START DATA EXCERPTS
Organism: Galdieria sulphuraria
Source: MapMan bin assignment (Mercator4 X4, Ensembl Plants 39)

Genes assigned to this bin (14):
- Gasu_04400 (hypothetical protein;peptidyl-prolyl cis-trans isomerase-like-protein)
- Gasu_01560 (peptidyl-prolyl cis-trans isomerase B (cyclophilin B))
- Gasu_03910 (peptidyl-prolyl cis-trans isomerase B (cyclophilin B))
- Gasu_12320 (peptidylprolyl isomerase)
- Gasu_66070 (peptidyl-prolyl cis-trans isomerase B (cyclophilin B))
- Gasu_30690 (peptidylprolyl isomerase)
- Gasu_31360 (peptidyl-prolyl cis-trans isomerase B (cyclophilin B))
- Gasu_36910 (peptidylprolyl isomerase)
- Gasu_53560 (peptidyl-prolyl cis-trans isomerase B (cyclophilin B))
- Gasu_50780 (peptidyl-prolyl cis-trans isomerase B (cyclophilin B))
- Gasu_35920 (X-Pro dipeptidase)
- Gasu_57810 (peptidyl-prolyl cis-trans isomerase B (cyclophilin B))
- Gasu_42850 (peptidylprolyl isomerase)
- Gasu_04460 (peptidylprolyl isomerase)

MapMan bin: Protein modification > protein folding and quality control > protein folding catalyst activities > Cyclophilin protein folding catalyst
Identifier: 18.13.5.1
Parent terms: is a Protein modification > protein folding and quality control > protein folding catalyst activities
Methionine and cysteine metabolism in Clostridioides difficile ERR2221219
Subsystem of AGORA2 Clostridioides difficile ERR2221219, a genome-scale metabolic model of Clostridioides difficile ERR2221219, version 2.01. It holds 15 reactions and 15 genes.

1. Adenosylhomocysteinase (AHC), EC 3.3.1.1
   S-Adenosyl-L-homocysteine + H2O <-> Adenosine + L-homocysteine  (cytosol)
   Genes: ERR2221219.contigs.RAST.CDS.393

2. 5-MethyltetrahydrofolateL-homocysteine S-methyltransferase (METSr), EC 2.1.1.13
   5-Methyltetrahydrofolate + L-homocysteine <-> H+ + L-methionine + 5,6,7,8-Tetrahydrofolate  (cytosol)

3. Methionine Adenosyltransferase (METAT), EC 2.5.1.6
   ATP + H2O + L-methionine -> S-Adenosyl-L-methionine + phosphate + Diphosphate  (cytosol)
   Genes: ERR2221219.contigs.RAST.CDS.483 or ERR2221219.contigs.RAST.CDS.114 or ERR2221219.contigs.RAST.CDS.2076 or ERR2221219.contigs.RAST.CDS.472

4. methionine g lyase (METGL), EC 4.4.1.11
   H2O + L-methionine -> 2-Oxobutanoate + Methanethiol + Ammonium  (cytosol)

5. O-succinylhomoserine lyase (elimination), reversible (SHSL4r), EC 4.2.99.9
   H2O + O-Succinyl-L-homoserine <-> 2-Oxobutanoate + H+ + Ammonium + Succinate  (cytosol)
   Genes: ERR2221219.contigs.RAST.CDS.2150

6. O-succinylhomoserine lyase reversible (SHSL1r), EC 4.2.99.9
   L-cysteine + O-Succinyl-L-homoserine <-> L-cystathionine + H+ + Succinate  (cytosol)
   Genes: ERR2221219.contigs.RAST.CDS.2150

7. cystathionine b-lyase (CYSTL), EC 4.4.1.8
   L-cystathionine + H2O -> L-homocysteine + Ammonium + Pyruvate  (cytosol)
   Genes: ERR2221219.contigs.RAST.CDS.2032 or ERR2221219.contigs.RAST.CDS.2566

8. L-methionine-S-oxide reductase, reversible (METSOXR1r), EC 1.8.4.13, 1.8.4.14
   L-Methionine Sulfoxide + Reduced thioredoxin <-> H2O + L-methionine + Oxidized thioredoxin  (cytosol)
   Genes: ERR2221219.contigs.RAST.CDS.560

9. cysteine synthase (Thiosulfate) (CYSS3r), EC 2.5.1.47
   O-Acetyl-L-serine + Reduced thioredoxin + thiosulfate(2-) <-> Acetate + L-cysteine + H+ + Sulfite + Oxidized thioredoxin  (cytosol)
   Genes: ERR2221219.contigs.RAST.CDS.3013

10. Cysteine Desulfhydrase (CYSDS), EC 4.4.1.1
   L-cysteine + H2O -> Hydrogen sulfide + Ammonium + Pyruvate  (cytosol)
   Genes: ERR2221219.contigs.RAST.CDS.2032 or ERR2221219.contigs.RAST.CDS.2566

11. cysteine synthase (CYSS), EC 2.5.1.47
   O-Acetyl-L-serine + Hydrogen sulfide -> Acetate + L-cysteine + H+  (cytosol)
   Genes: ERR2221219.contigs.RAST.CDS.3013

12. O-Acetyl-L-homoserine succinate-lyase (adding cysteine) (METB1), EC 2.5.1.48
   O-Acetyl-L-homoserine + L-cysteine -> Acetate + L-cystathionine + H+  (cytosol)
   Genes: ERR2221219.contigs.RAST.CDS.2150

13. S-adenosylhomocysteine nucleosidase reversible (AHCYSNS_r), EC 3.2.2.9
   S-Adenosyl-L-homocysteine + H2O <-> Adenine + S-Ribosyl-L-homocysteine  (cytosol)
   Genes: (ERR2221219.contigs.RAST.CDS.3042 or ERR2221219.contigs.RAST.CDS.1853) and (ERR2221219.contigs.RAST.CDS.3042 or ERR2221219.contigs.RAST.CDS.1853)

14. Serine acetyltransferase (EC 2.3.1.30) (SERATi)
   Acetyl-CoA + L-serine -> O-Acetyl-L-serine + CoA  (cytosol)
   Genes: ERR2221219.contigs.RAST.CDS.3014

15. L-Serine Ammonia-Lyase Ec:4.3.1.17 (r0060)
   L-serine -> Ammonium + Pyruvate  (cytosol)
   Genes: ERR2221219.contigs.RAST.CDS.3510 and ERR2221219.contigs.RAST.CDS.3509

Genes: ERR2221219.contigs.RAST.CDS.393, ERR2221219.contigs.RAST.CDS.3042, ERR2221219.contigs.RAST.CDS.1853, ERR2221219.contigs.RAST.CDS.2032, ERR2221219.contigs.RAST.CDS.2566, ERR2221219.contigs.RAST.CDS.3013, ERR2221219.contigs.RAST.CDS.483, ERR2221219.contigs.RAST.CDS.114, ERR2221219.contigs.RAST.CDS.2076, ERR2221219.contigs.RAST.CDS.472, ERR2221219.contigs.RAST.CDS.2150, ERR2221219.contigs.RAST.CDS.560, ERR2221219.contigs.RAST.CDS.3014, ERR2221219.contigs.RAST.CDS.3510, ERR2221219.contigs.RAST.CDS.3509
END DATA EXCERPTS
PROBLEM TO WORK ON ::
What is the number of lines in the entries above that include the word "Acetate"? Answer with that number alone.

SOLUTION TO THE EXERCISE ::
3